Die Ältern ist keine laute Komödie und schon gar kein Horrorfilm, sondern eine fein beobachtete Familienkomödie, die ihren Humor aus Nähe, Wiedererkennung und leisen Konflikten zieht. Im Mittelpunkt steht Hannes, ein erfolgreicher Autor, der sich selbst gern als Mittelpunkt seiner Familie sieht. Doch sein perfektes Familienleben beginnt zu bröckeln, als berufliche Rückschläge und private Spannungen zusammenkommen. Die Bestseller bleiben aus, die Anerkennung schwindet. Und plötzlich ist nichts mehr so stabil, wie es einmal schien.

Im Büro bei seinem Agenten Markus (Thomas Loibl): Hannes (Sebastian Bezzel) muss sich mit einigen Veränderungen anfreunden.

Wenn das vermeintlich perfekte Leben Risse bekommt

Der Film erzählt diese Krise mit viel Feingefühl und ohne überzeichnete Figuren. Statt großer Gags setzt er auf Situationskomik, die aus alltäglichen Momenten entsteht. Gut gemeinte Ratschläge, falsches Timing und das ständige Gefühl, gebraucht werden zu wollen. Genau darin liegt der Reiz von Die Ältern: Die Geschichte fühlt sich vertraut an, fast unangenehm ehrlich. Zuschauerinnen und Zuschauer erkennen eigene Erfahrungen wieder. Als Eltern, Partner oder Kinder.

Dabei zeigt der Film sehr genau, wie innerfamiliäre Spannungen entstehen, ohne dass jemand bewusst verletzen will.
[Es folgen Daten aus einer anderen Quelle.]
Genes (1102): A3GALT2, AARS1, ABCC1, ABCG2, ABHD12B, ABLIM1, ACD, ACER2, ACTL9, ADAMTS10, ADAMTS9, ADAMTSL1, ADCY7, ADCY9, ADGRB2, ADGRD2, ADGRV1, AFAP1L1, AGBL4, AGPS, AGRP, AGTPBP1, AK1, AK2, AK8, AKAP8L, AMPH, ANGPTL2, ANGPTL4, ANGPTL6, ANKHD1, ANKHD1-EIF4EBP3, ANKRD10, ANKRD18A, ANKRD63, ANLN, AOAH, AP1G1, APOBEC2, APOBEC4, APOH, AR, ARF6, ARHGAP10, ARMC9, ARMH4, ARPC5, ARPC5L, ARR3, ARSK, ARTN, ASB6, ASCC3, ASIP, ASPN, ATG4D, ATL1, ATP5IF1, ATP6V0D1, ATP8A2, ATXN1L, AUH, AUTS2, AWAT1, AWAT2, B3GNT9, BAHD1, BANK1, BASP1, BATF, BAZ2B, BBLN, BBS9, BCAP29, BDH2, BEAN1, BFSP2, BICD2, BMERB1, BMF, BMPER, BNC2, BRCA2, BSDC1, BTBD9, BUB1B, BYSL, C16orf86, C16orf96, C1orf21, C5, C6orf132, C8orf34, C9orf153, C9orf50, C9orf78, CA7, CABP1, CACNA1A, CACNA1E, CALB2, CALN1, CAMK1D, CAMK2D, CAMSAP3, CAMTA1, CAPN12, CARD11, CARD19, CARMIL2, CASR, CAST, CATSPERD, CAV2, CBFB, CBLL1, CCDC137, CCDC158, CCDC171, CCDC28B, CCDC32, CCDC91, CCDC92, CCDC9B, CCL25, CCNB3, CCND3, CD209, CD320, CDA, CDC37, CDC42BPB, CDH1, CDH11, CDH16, CDH3, CDH4, CDH5, CDK20, CDK9, CDKL1, CDKN2A, CDKN2B, CDKN2C, CDR2L, CDX4, CENPE, CENPP, CENPT, CEP112, CEP128, CEP89, CERCAM, CERS3, CERS4, CES2, CES3, CES4A, CFAP157, CFAP221, CHAT, CHD1, CHFR, CHIC1, CHKA, CHRNA4, CHRNB4, CHST14, CHST4, CHTF8, CIAO2B, CISD2, CITED1, CIZ1, CKLF, CKLF-CMTM1, CKS2, CLEC18A, CLEC18B, CLEC18C, CLEC4G, CLEC4M, CLMB, CLVS2, CMTM1, CMTM2, CMTM3, CMTM4, CMTR2, CNGA3, CNR2, CNTLN, CNTNAP2, CNTRL, COG4, COG5, COG8, COL16A1, COL5A3, COLGALT2, COQ4, CPNE4, CRAT, CRB2, CRX, CSGALNACT2, CSMD2, CTCF, CTRL, CTSL, CTXN1, CXCR3, CXorf65, CYB5B, DAAM2, DAB2IP, DAPK1, DCC, DCDC2B, DCUN1D1, DDB2, DDOST, DDX19A, DDX19B, DDX28, DECR2, DENND1A, DENND4C, DGAT2L6, DGKD, DHODH, DHX38, DHX57, DHX9, DIRAS2, DISP2, DLD, DLG3, DMAC2L, DMRTA1, DMRTC1, DMRTC1B, DNAAF2, DNAH17, DNAH8, DNAJB9, DNM1, DNMT1, DOLK, DOLPP1, DORIP1, DPEP2, DPEP3, DPM2, DPP10, DPP6, DPP7, DPPA2, DPY19L1, DUS2, DUS4L, DYNC1LI2, DYNC2I2, E2F4, ECM2, EDA, EDA2R, EDC4, EDEM3, EEIG1, EEPD1, EFCAB13, EFNB1, EHMT1, EIF2AK4, EIF3G, EIF3I, EIF5, ELAVL1, ELL2, ELMO1, ELMO3, ENDOG, ENG, ENKD1, ENTPD8, EPB41, EPB42, EPDR1, ERAP1, ERAP2, ERBIN, ERCC6L, ERN1, ERVV-1, ERVV-2, ESM1, ESPNL, ESRP2, EVI5L, EXD3, EXOC3L1, EXOSC6, FA2H, FABP3, FAM120A, FAM120AOS, FAM156A, FAM161A, FAM167B, FAM174A, FAM174C, FAM177A1, FAM229A, FAM47C, FAM81B, FANCM, FARSB, FASTKD2, FAT3, FBN3, FBRSL1, FBXL12, FBXL7, FBXL8, FBXO34, FCER2, FCMR, FCSK, FDX2, FGD3, FHOD1, FKBP3, FKBP6, FNBP1, FNDC5, FOCAD, FOXO4, FOXP4, FPGS, FRMD4A, FRMD6, FRS3, FSIP1, FTCDNL1, GABRB3, GADD45G, GALNT17, GALNT9, GAPVD1, GARNL3, GAS1, GASK1A, GATAD2B, GCNA, GCSH, GDPD2, GFOD2, GFRA1, GGNBP2, GJB1, GLE1, GLG1, GLO1, GLP1R, GLRX, GLT1D1, GLUL, GMEB1, GNAI3, GNG2, GOLGA1, GOLGA2, GOLGA3, GOLGA6L2, GOLM1, GPBP1, GPC6, GPR141, GPR150, GPR162, GPR176, GPR21, GPR22, GPR88, GREB1L, GSN, GTF2IRD1, GUCA1A, GUCA1B, HACD4, HADHA, HAS3, HAUS6, HCAR1, HCRTR1, HDAC1, HDAC8, HEPH, HERPUD2, HIVEP3, HLF, HMCN1, HMGB4, HNRNPM, HOOK3, HP, HPCA, HPR, HSD11B2, HSF4, HSPA5, HYDIN, IARS1, ICAM1, ICAM3, ICAM4, ICAM5, IER5, IER5L, IFNA1, IFNA10, IFNA13, IFNA14, IFNA16, IFNA17, IFNA2, IFNA21, IFNA4, IFNA5, IFNA6, IFNA7, IFNA8, IFNB1, IFNE, IFNW1, IGBP1, IL2RG, IL34, INMT, INPP4B, INPP5B, INSL6, IPPK, IQCC, ISCA1, IST1, ITGB1, ITGB1BP2, IVD, IVNS1ABP, KANK3, KCNB2, KCNK16, KCNK17, KCNK5, KCNMA1, KCTD15, KCTD19, KEAP1, KHDRBS1, KIAA1217, KIAA1614, KIF3B, KIF4A, KIF6, KLHDC1, KLHDC2, KLHL28, KLHL9, KNL1, KNSTRN, KPNA6, KRABD1, KREMEN1, KRT8, KYAT1, L2HGDH, L3MBTL4, LAMA2, LAMB1, LAMB4, LAMC1, LAMC2, LAPTM5, LARP4, LAS1L, LAT, LBP, LCAT, LCK, LCLAT1, LCN2, LHX2, LHX6, LIX1, LMX1B, LNPEP, LRFN2, LRMDA, LRR1, LRRC36, LRRC40, LRRC8A, LRRC8E, LRSAM1, MACF1, MANBA, MAP2K7, MAP4K5, MAPKAP1, MARCHF2, MARCKSL1, MARVELD3, MATCAP1, MATCAP2, MATN1, MBD3L1, MBD5, MCC, MCEMP1, MDFI, MDGA2, MECR, MED12, MED18, MED20, MEGF11, MGAT2, MIGA2, MIS18BP1, MKLN1, MLIP, MLKL, MLLT3, MOCS1, MORC3, MORN5, MR1, MRAP2, MRPL28, MRPL4, MRPS10, MRRF, MSN, MT1H, MTAP, MTSS2, MUC16, MVB12B, MXRA5, MYO1F, NAA35, NAE1, NAIF1, NALF2, NAP1L2, NCAPH, NCF2, NCR2, NDUFA7, NDUFA8, NEK6, NEK9, NEMF, NFAT5, NFATC3, NFIC, NFIL3, NFKB1, NFYA, NHSL2, NHSL3, NIBAN1, NIBAN2, NID2, NIN, NINJ1, NIP7, NISCH, NKAIN1, NKAIN3, NKD1, NLGN1, NLGN3, NLRP12, NME4, NME8, NMNAT2, NOB1, NOL3, NOL8, NONO, NOS1AP, NPHP1, NPIPB15, NPL, NPSR1, NQO1, NR5A1, NR6A1, NRCAM, NRF1, NRN1L, NRXN1, NSUN5, NSUN6, NTMT1, NUP188, NUTF2, NXNL2, OARD1, ODF2, ODR4, OGN, OGT, OLFM2, OLFML2A, OMD, OPHN1, OPRD1, OR1B1, OR1J1, OR1J2, OR1J4, OR1K1, OR1L1, OR1L3, OR1L4, OR1L6, OR1L8, OR1M1, OR1N1, OR1N2, OR1Q1, OR2Z1, OR5C1, OR7D2, OR7D4, OR7E24, OR7G1, OR7G2, OR7G3, ORC5, OSBPL1A, OTOF, OTUD6A, P2RY11, P2RY4, PABPC1L2A, PABPC1L2B, PAK6, PARD3B, PARD6A, PBX3, PCBP3, PCCA, PCDH9, PCMT1, PCNT, PCP2, PCSK1, PDC, PDCD1LG2, PDCL, PDE4A, PDF, PDP2, PDPR, PDZD11, PEAK1, PEF1, PES1, PET100, PEX5L, PGAP6, PGC, PHACTR1, PHACTR4, PHAF1, PHC2, PHC3, PHF2, PHGR1, PHKA1, PHLPP2, PHYHD1, PIGX, PIN1, PIN4, PIP5KL1, PJA1, PKD1, PKN3, PLA2G15, PLA2G4A, PLA2G5, PLCB2, PLEKHG4, PLEKHJ1, PLIN2, PLXDC1, PMFBP1, PNOC, PNPLA8, POLE2, POLR2M, POM121, PPAN, PPAN-P2RY11, PPP2R5E, PPP3CB, PPP6C, PRAM1, PRELID3A, PRG4, PRICKLE4, PRKCA, PRMT7, PRPF39, PRRC2A, PRRX2, PSIP1, PSKH1, PSMB10, PSMB7, PSMD7, PTGES, PTGES2, PTGS1, PTGS2, PTK6, PTP4A2, PTPA, PTPN1, PTPRU, PTRH1, PUM1, PYGL, PZP, RAB11B, RAB14, RAB36, RAB41, RAB42, RABEPK, RABGAP1, RAD51, RALGPS1, RANBP10, RASGRP1, RAVER1, RBBP4, RBM12B, RBM18, RC3H2, RCAN3, RCBTB1, RCC1, RDH8, RETN, RFESD, RFWD3, RGL1, RGMB, RGS16, RGS22, RGS8, RGSL1, RHOBTB3, RIOK2, RIPOR1, RIPOR3, RMDN3, RNASEL, RNF19B, RNF2, ROR2, RP9, RPH3AL, RPL10L, RPL12, RPL35, RPL36AL, RPL6, RPRD1B, RPS28, RPS29, RPS4X, RPS6, RPS6KA2, RPUSD2, RRAD, RRAGA, RRM1, RSU1, RTL5, RTRAF, RXRA, S100PBP, S1PR2, S1PR3, S1PR5, SAV1, SAXO1, SAYSD1, SBDS, SCAI, SCAPER, SDC3, SEC14L1, SEC22A, SECISBP2, SEMA4D, SEMA5B, SEPTIN7, SERINC2, SERINC5, SESN2, SET, SF3B3, SFRP1, SFRP4, SFSWAP, SFT2D1, SFXN1, SH2D3C, SH3GL2, SH3GLB2, SHC3, SHCBP1L, SHFL, SKIC3, SLC12A4, SLC15A1, SLC16A5, SLC1A7, SLC22A4, SLC24A2, SLC25A25, SLC26A3, SLC26A4, SLC27A2, SLC27A4, SLC27A6, SLC2A8, SLC39A8, SLC71A2, SLC7A3, SLC7A6, SLC7A6OS, SLC9A5, SLC9B1, SLC9B2, SMG7, SMPD3, SNAPC2, SNAPC3, SNAPC4, SNRNP40, SNTB2, SNX12, SNX33, SOS2, SPATA31E1, SPATA9, SPIN1, SPOCD1, SPOUT1, SPRED1, SPTAN1, SPTBN4, SPTLC1, SRP14, SRSF4, ST3GAL2, ST6GAL1, ST6GALNAC4, ST6GALNAC6, ST8SIA1, ST8SIA4, STARD3NL, STARD8, STOM, STRBP, STRC, STX12, STX6, STXBP1, STXBP2, SUMF1, SUSD3, SWAP70, SWI5, SWT1, SYAP1, SYDE2, SYK, SYN1, SYNC, SYNPO2, SYT17, TACR3, TAF1, TAF12, TAF8, TANGO6, TAT, TBC1D13, TBC1D22A, TBC1D8, TBX20, TEDDM1, TELO2, TENT5D, TERB1, TERF2, TESC, TEX11, TFEB, TFRC, TGFBR3L, THAP11, THAP5, THBS1, TIMM44, TINAGL1, TK2, TMCO5A, TMED3, TMED6, TMEM156, TMEM170B, TMEM179, TMEM200B, TMEM208, TMEM234, TMEM248, TMEM260, TMEM39B, TMEM54, TMEM62, TMX1, TNS3, TOGARAM1, TOMM6, TOR1A, TOR1B, TOR2A, TPPP3, TPR, TPRX2, TRADD, TRAPPC5, TREM1, TREM2, TREML1, TREML2, TREML4, TRIM50, TRIM62, TRIM74, TRIM9, TRMT1L, TRMU, TRNAU1AP, TRPC4AP, TRUB2, TSEN15, TSHZ2, TSLIG1, TSLIG3B, TSNAXIP1, TSPAN7, TSPO2, TSSK3, TTC16, TTC39B, TTLL11, TUT7, TXLNA, TXNL4B, TYK2, TYW1, U2SURP, UBE2D3, UBL5, UBXN4, UNC5C, UNC5CL, UPP1, UQCC1, URM1, USP20, USP25, USP49, UTP4, VAC14, VAV2, VCPKMT, VN1R2, VN1R4, VPS41, VPS4A, VPS8, VSIG4, WDR38, WDR70, WDTC1, WIF1, WIPF1, WNK2, WWOX, WWP2, XAB2, XIRP2, XPR1, XRCC6, XXYLT1, YARS1, YEATS2, YIPF6, YTHDF2, ZBTB26, ZBTB34, ZBTB43, ZBTB6, ZBTB8A, ZBTB8B, ZC3H12B, ZCCHC17, ZDHHC1, ZDHHC12, ZER1, ZFAND3, ZFHX3, ZFP90, ZGLP1, ZKSCAN2, ZMYM2, ZMYM3, ZNF100, ZNF121, ZNF135, ZNF160, ZNF177, ZNF19, ZNF23, ZNF253, ZNF266, ZNF28, ZNF317, ZNF320, ZNF347, ZNF362, ZNF414, ZNF415, ZNF426, ZNF429, ZNF43, ZNF430, ZNF431, ZNF468, ZNF483, ZNF484, ZNF486, ZNF493, ZNF525, ZNF558, ZNF559, ZNF559-ZNF177, ZNF560, ZNF561, ZNF562, ZNF600, ZNF610, ZNF611, ZNF626, ZNF648, ZNF66, ZNF665, ZNF675, ZNF677, ZNF682, ZNF699, ZNF701, ZNF708, ZNF714, ZNF737, ZNF738, ZNF765, ZNF79, ZNF808, ZNF816, ZNF821, ZNF83, ZNF845, ZNF846, ZNF85, ZNF90, ZNF93, ZSCAN20
Column: 41419_2022_4627_MOESM8_ESM.xlsx-S-table4-down_FaDu_DDP_vs_FaDu-gene_name
Caption: devised to yield products across junctions of 4 detected circular DNA structures (Supplementary Table **11**)  Supplementary Table 1-11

Hannes’ Bedürfnis nach Kontrolle kollidiert mit dem Wunsch seiner Frau Sara nach Eigenständigkeit. Die Kinder reagieren mit Distanz und Ironie. Niemand ist eindeutig im Recht, niemand eindeutig im Unrecht. Diese Grauzonen machen den Film lebendig und glaubwürdig.

Das Abi in der Tasche: Nick (Philip Müller) mit seiner Schwester Carla (Kya-Celina Barucki) und Mutter Sara (Anna Schudt).

Rollenbilder, Midlife-Crisis und neue Freiheit

Als Sara beschließt, sich eine Auszeit zu nehmen und gemeinsam mit Tochter Carla eine eigene WG zu gründen, gerät Hannes endgültig ins Straucheln. Was als organisatorische Veränderung beginnt, wird schnell zu einer emotionalen Herausforderung. Hannes wird mit einer klassischen Midlife-Crisis konfrontiert. Wer bin ich, wenn ich nicht mehr gebraucht werde? Was bleibt von meiner Identität, wenn meine Rolle als Familienmanager wegfällt?

Der Film behandelt diese Fragen mit viel Wärme und Humor. Statt Selbstmitleid entwickelt sich bei Hannes langsam ein Prozess des Umdenkens. Er muss lernen, Verantwortung abzugeben, Nähe neu zu definieren und sich selbst nicht über alles andere zu stellen. Dieses Loslassen fällt ihm schwer, wirkt aber nie lächerlich. Gerade weil der Film seine Figur ernst nimmt, funktioniert die emotionale Entwicklung so gut.

Auch Sara wird nicht idealisiert. Ihre Entscheidung für einen Neuanfang ist mutig, aber nicht frei von Unsicherheit. Die Ältern zeigt, dass persönliche Freiheit immer auch Konsequenzen hat. Für einen selbst und für andere. Die Stärke des Films liegt darin, dass er diese Konflikte nicht zuspitzt, sondern ruhig nebeneinander stehen lässt. Dadurch entsteht Raum für Humor, Nachdenklichkeit und echte Nähe.

Fazit: Humorvoll, nahbar und überraschend ehrlich

Die Ältern ist eine warmherzige Komödie, die ohne Klamauk auskommt und gerade deshalb überzeugt. Der Film erzählt von Identitätskrisen, familiären Veränderungen und der Erkenntnis, dass Kontrolle nicht gleich Nähe bedeutet. Mit leisem Humor und viel Herz zeigt er, dass Familie kein statisches Konstrukt ist, sondern ein ständiger Aushandlungsprozess.

Wer eine intelligente, lebensnahe Geschichte sucht, die zum Schmunzeln und Nachdenken anregt, wird hier fündig. Die Ältern ist ein Film über das Erwachsenwerden – nicht der Kinder, sondern der Eltern.